Exercise: All of the data below must be repeated exactly.
***
17. MAR07393, EC 3.1.6.14
   H2O + keratan sulfate I, degradation product 15 -> H+ + keratan sulfate I, degradation product 16 + sulfate  (lysosome)
   Genes: GNS

18. MAR07394, EC 3.2.1.52
   H2O + keratan sulfate I, degradation product 16 -> keratan sulfate I, degradation product 17 + N-acetylglucosamine  (lysosome)
   Genes: HEXB or HEXD or HEXA

19. MAR07396, EC 3.1.6.4, 3.2.1.18, 3.2.1.23, 3.4.16.5
   H2O + keratan sulfate I, degradation product 17 -> galactose + keratan sulfate I, degradation product 18  (lysosome)
   Genes: CTSA and GALNS and GLB1 and NEU1

20. MAR07397, EC 3.1.6.14
   H2O + keratan sulfate I, degradation product 18 -> H+ + keratan sulfate I, degradation product 19 + sulfate  (lysosome)
   Genes: GNS

21. MAR07399, EC 3.2.1.52
   H2O + keratan sulfate I, degradation product 19 -> keratan sulfate I, degradation product 20 + N-acetylglucosamine  (lysosome)
   Genes: HEXB or HEXD or HEXA

22. MAR07400, EC 3.1.6.4, 3.2.1.18, 3.2.1.23, 3.4.16.5
   H2O + keratan sulfate I, degradation product 20 -> galactose + keratan sulfate I, degradation product 21  (lysosome)
   Genes: CTSA and GALNS and GLB1 and NEU1

23. MAR07401, EC 3.1.6.14
   H2O + keratan sulfate I, degradation product 21 -> H+ + keratan sulfate I, degradation product 22 + sulfate  (lysosome)
   Genes: GNS

24. MAR07402, EC 3.2.1.52
   H2O + keratan sulfate I, degradation product 22 -> keratan sulfate I, degradation product 23 + N-acetylglucosamine  (lysosome)
   Genes: HEXB or HEXD or HEXA

25. MAR07404, EC 3.1.6.4, 3.2.1.18, 3.2.1.23, 3.4.16.5
   H2O + keratan sulfate I, degradation product 23 -> galactose + keratan sulfate I, degradation product 24  (lysosome)
   Genes: CTSA and GALNS and GLB1 and NEU1

26. MAR07405, EC 3.1.6.14
   H2O + keratan sulfate I, degradation product 24 -> H+ + keratan sulfate I, degradation product 25 + sulfate  (lysosome)
   Genes: GNS

27. MAR07406, EC 3.2.1.52
   H2O + keratan sulfate I, degradation product 25 -> keratan sulfate I, degradation product 26 + N-acetylglucosamine  (lysosome)
   Genes: HEXB or HEXD or HEXA

28. MAR07408, EC 3.1.6.4, 3.2.1.18, 3.2.1.23, 3.4.16.5
   H2O + keratan sulfate I, degradation product 26 -> galactose + keratan sulfate I, degradation product 27  (lysosome)
   Genes: CTSA and GALNS and GLB1 and NEU1

29. MAR07409, EC 3.1.6.14
   H2O + keratan sulfate I, degradation product 27 -> H+ + keratan sulfate I, degradation product 28 + sulfate  (lysosome)
   Genes: GNS

30. MAR07410, EC 3.2.1.52
   H2O + keratan sulfate I, degradation product 28 -> keratan sulfate I, degradation product 29 + N-acetylglucosamine  (lysosome)
   Genes: HEXB or HEXD or HEXA

31. MAR07412, EC 3.1.6.4, 3.2.1.18, 3.2.1.23, 3.4.16.5
   H2O + keratan sulfate I, degradation product 29 -> galactose + keratan sulfate I, degradation product 30  (lysosome)
   Genes: CTSA and GALNS and GLB1 and NEU1

32. MAR07413, EC 3.1.6.14
   H2O + keratan sulfate I, degradation product 30 -> H+ + keratan sulfate I, degradation product 31 + sulfate  (lysosome)
   Genes: GNS

33. MAR07414, EC 3.2.1.52
   H2O + keratan sulfate I, degradation product 31 -> keratan sulfate I, degradation product 32 + N-acetylglucosamine  (lysosome)
   Genes: HEXB or HEXD or HEXA

34. MAR07416, EC 3.1.6.4, 3.2.1.18, 3.2.1.23, 3.4.16.5
   H2O + keratan sulfate I, degradation product 32 -> galactose + keratan sulfate I, degradation product 33  (lysosome)
   Genes: CTSA and GALNS and GLB1 and NEU1

35. MAR07417, EC 3.1.6.14
   H2O + keratan sulfate I, degradation product 33 -> H+ + keratan sulfate I, degradation product 34 + sulfate  (lysosome)
   Genes: GNS

36. MAR07419, EC 3.2.1.52
   H2O + keratan sulfate I, degradation product 34 -> keratan sulfate I, degradation product 35 + N-acetylglucosamine  (lysosome)
   Genes: HEXB or HEXD or HEXA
***
Solution to the exercise:
17. MAR07393, EC 3.1.6.14
   H2O + keratan sulfate I, degradation product 15 -> H+ + keratan sulfate I, degradation product 16 + sulfate  (lysosome)
   Genes: GNS

18. MAR07394, EC 3.2.1.52
   H2O + keratan sulfate I, degradation product 16 -> keratan sulfate I, degradation product 17 + N-acetylglucosamine  (lysosome)
   Genes: HEXB or HEXD or HEXA

19. MAR07396, EC 3.1.6.4, 3.2.1.18, 3.2.1.23, 3.4.16.5
   H2O + keratan sulfate I, degradation product 17 -> galactose + keratan sulfate I, degradation product 18  (lysosome)
   Genes: CTSA and GALNS and GLB1 and NEU1

20. MAR07397, EC 3.1.6.14
   H2O + keratan sulfate I, degradation product 18 -> H+ + keratan sulfate I, degradation product 19 + sulfate  (lysosome)
   Genes: GNS

21. MAR07399, EC 3.2.1.52
   H2O + keratan sulfate I, degradation product 19 -> keratan sulfate I, degradation product 20 + N-acetylglucosamine  (lysosome)
   Genes: HEXB or HEXD or HEXA

22. MAR07400, EC 3.1.6.4, 3.2.1.18, 3.2.1.23, 3.4.16.5
   H2O + keratan sulfate I, degradation product 20 -> galactose + keratan sulfate I, degradation product 21  (lysosome)
   Genes: CTSA and GALNS and GLB1 and NEU1

23. MAR07401, EC 3.1.6.14
   H2O + keratan sulfate I, degradation product 21 -> H+ + keratan sulfate I, degradation product 22 + sulfate  (lysosome)
   Genes: GNS

24. MAR07402, EC 3.2.1.52
   H2O + keratan sulfate I, degradation product 22 -> keratan sulfate I, degradation product 23 + N-acetylglucosamine  (lysosome)
   Genes: HEXB or HEXD or HEXA

25. MAR07404, EC 3.1.6.4, 3.2.1.18, 3.2.1.23, 3.4.16.5
   H2O + keratan sulfate I, degradation product 23 -> galactose + keratan sulfate I, degradation product 24  (lysosome)
   Genes: CTSA and GALNS and GLB1 and NEU1

26. MAR07405, EC 3.1.6.14
   H2O + keratan sulfate I, degradation product 24 -> H+ + keratan sulfate I, degradation product 25 + sulfate  (lysosome)
   Genes: GNS

27. MAR07406, EC 3.2.1.52
   H2O + keratan sulfate I, degradation product 25 -> keratan sulfate I, degradation product 26 + N-acetylglucosamine  (lysosome)
   Genes: HEXB or HEXD or HEXA

28. MAR07408, EC 3.1.6.4, 3.2.1.18, 3.2.1.23, 3.4.16.5
   H2O + keratan sulfate I, degradation product 26 -> galactose + keratan sulfate I, degradation product 27  (lysosome)
   Genes: CTSA and GALNS and GLB1 and NEU1

29. MAR07409, EC 3.1.6.14
   H2O + keratan sulfate I, degradation product 27 -> H+ + keratan sulfate I, degradation product 28 + sulfate  (lysosome)
   Genes: GNS

30. MAR07410, EC 3.2.1.52
   H2O + keratan sulfate I, degradation product 28 -> keratan sulfate I, degradation product 29 + N-acetylglucosamine  (lysosome)
   Genes: HEXB or HEXD or HEXA

31. MAR07412, EC 3.1.6.4, 3.2.1.18, 3.2.1.23, 3.4.16.5
   H2O + keratan sulfate I, degradation product 29 -> galactose + keratan sulfate I, degradation product 30  (lysosome)
   Genes: CTSA and GALNS and GLB1 and NEU1

32. MAR07413, EC 3.1.6.14
   H2O + keratan sulfate I, degradation product 30 -> H+ + keratan sulfate I, degradation product 31 + sulfate  (lysosome)
   Genes: GNS

33. MAR07414, EC 3.2.1.52
   H2O + keratan sulfate I, degradation product 31 -> keratan sulfate I, degradation product 32 + N-acetylglucosamine  (lysosome)
   Genes: HEXB or HEXD or HEXA

34. MAR07416, EC 3.1.6.4, 3.2.1.18, 3.2.1.23, 3.4.16.5
   H2O + keratan sulfate I, degradation product 32 -> galactose + keratan sulfate I, degradation product 33  (lysosome)
   Genes: CTSA and GALNS and GLB1 and NEU1

35. MAR07417, EC 3.1.6.14
   H2O + keratan sulfate I, degradation product 33 -> H+ + keratan sulfate I, degradation product 34 + sulfate  (lysosome)
   Genes: GNS

36. MAR07419, EC 3.2.1.52
   H2O + keratan sulfate I, degradation product 34 -> keratan sulfate I, degradation product 35 + N-acetylglucosamine  (lysosome)
   Genes: HEXB or HEXD or HEXA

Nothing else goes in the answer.